• _Problem details_: Type again, exactly, the lines below from the start through the line that includes "8 reactions and 47 genes.".

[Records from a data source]

/---

gapseq_com (YunliEricHsieh/IMIC): folate polyglutamylation
Organism: an organism or community that the file does not name
8 reactions and 47 genes.
The model file names no subsystems; reactions are grouped by the subsystem or pathway that their identifiers have in BiGG, VMH, KEGG or MetaCyc.

1. 7,8-dihydropteroate:L-glutamate ligase (ADP-forming) (MNXR140043_c8)
   ATP-c0 + Dihydropteroate-c0 + L-Glutamate-c0 -> H+-c0 + Dihydrofolate-c0 + ADP-c0 + Phosphate-c0  (c 8)
   Genes: (HLX50_01275 and (HLX50_02025 or HLX50_02140 or HLX50_04245 or HLX50_05355 or HLX50_06070 or HLX50_08055 or HLX50_08315 or HLX50_08810 or HLX50_09540 or HLX50_09770 or HLX50_09775 or HLX50_09810 or HLX50_10420 or HLX50_10870 or HLX50_11865 or HLX50_12035 or HLX50_12590 or HLX50_12600 or HLX50_12605 or HLX50_12615 or HLX50_12620 or HLX50_12630 or HLX50_12875 or HLX50_12880 or HLX50_16200 or HLX50_18945 or HLX50_19225 or HLX50_20600 or HLX50_20680 or HLX50_20705 or HLX50_22920 or HLX50_24185 or HLX50_24845) and (HLX50_04175 or HLX50_10145 or HLX50_21100) and HLX50_04790 and HLX50_12595 and HLX50_20985) or HLX50_10275

2. Tetrahydrofolate:L-glutamate gamma-ligase (ADP-forming) (MNXR144502_c8)
   Tetrahydrofolate-c0 + ATP-c0 + L-Glutamate-c0 -> H+-c0 + THF-L-glutamate-c0 + ADP-c0 + Phosphate-c0  (c 8)
   Genes: HLX50_10725

3. Formate:tetrahydrofolate ligase (ADP-forming) (MNXR191099_c8)
   Tetrahydrofolate-c0 + ATP-c0 + Formate-c0 -> 10-Formyltetrahydrofolate-c0 + ADP-c0 + Phosphate-c0  (c 8)
   Genes: HLX50_04240

4. 10-Formyltetrahydrofolate:L-glutamate ligase (ADP-forming) (MNXR139056_c8)
   10-Formyltetrahydrofolate-c0 + ATP-c0 + L-Glutamate-c0 -> H+-c0 + 10-Formyl-THF-L-glutamate-c0 + ADP-c0 + Phosphate-c0  (c 8)
   Genes: HLX50_03500

5. 10-Formyltetrahydrofolyl L-glutamate:L-glutamate gamma-ligase (ADP-forming) (MNXR135408_c8)
   ATP-c0 + 10-Formyl-THF-L-glutamate-c0 + L-Glutamate-c0 -> H+-c0 + ADP-c0 + 10-Formyl-THF-polyglutamate-c0 + Phosphate-c0  (c 8)
   Genes: HLX50_12035

6. 5,10-Methylenetetrahydrofolate:glycine hydroxymethyltransferase (MNXR188117_c8)
   5-10-Methylenetetrahydrofolate-c0 + Glycine-c0 + H2O-c0 -> Tetrahydrofolate-c0 + L-Serine-c0  (c 8)
   Genes: HLX50_22930

7. 5,10-Methylenetetrahydrofolate:glycine hydroxymethyltransferase (MNXR188117_c8_r)
   Tetrahydrofolate-c0 + L-Serine-c0 -> 5-10-Methylenetetrahydrofolate-c0 + Glycine-c0 + H2O-c0  (c 8)
   Genes: HLX50_20750

8. 5,10-methylenetetrahydromethanopterin:glycine hydroxymethyltransferase (MNXR112540_c8)
   H4MPT-c0 + L-Serine-c0 -> 5,10-Methylenetetrahydromethanopterin-c0 + Glycine-c0 + H2O-c0  (c 8)
   Genes: HLX50_20120

Genes: HLX50_10725, HLX50_04240, HLX50_22930, HLX50_03500, HLX50_01275, HLX50_02025, HLX50_02140, HLX50_04245, HLX50_05355, HLX50_06070, HLX50_08055, HLX50_08315, HLX50_08810, HLX50_09540, HLX50_09770, HLX50_09775, HLX50_09810, HLX50_10420, HLX50_10870, HLX50_11865, HLX50_12035, HLX50_12590, HLX50_12600, HLX50_12605, HLX50_12615, HLX50_12620, HLX50_12630, HLX50_12875, HLX50_12880, HLX50_16200, HLX50_18945, HLX50_19225, HLX50_20600, HLX50_20680, HLX50_20705, HLX50_22920, HLX50_24185, HLX50_24845, HLX50_04175, HLX50_10145, HLX50_21100, HLX50_04790, HLX50_12595, HLX50_20985, HLX50_10275, HLX50_20120, HLX50_20750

\---

• _Written response_:
gapseq_com (YunliEricHsieh/IMIC): folate polyglutamylation
Organism: an organism or community that the file does not name
8 reactions and 47 genes.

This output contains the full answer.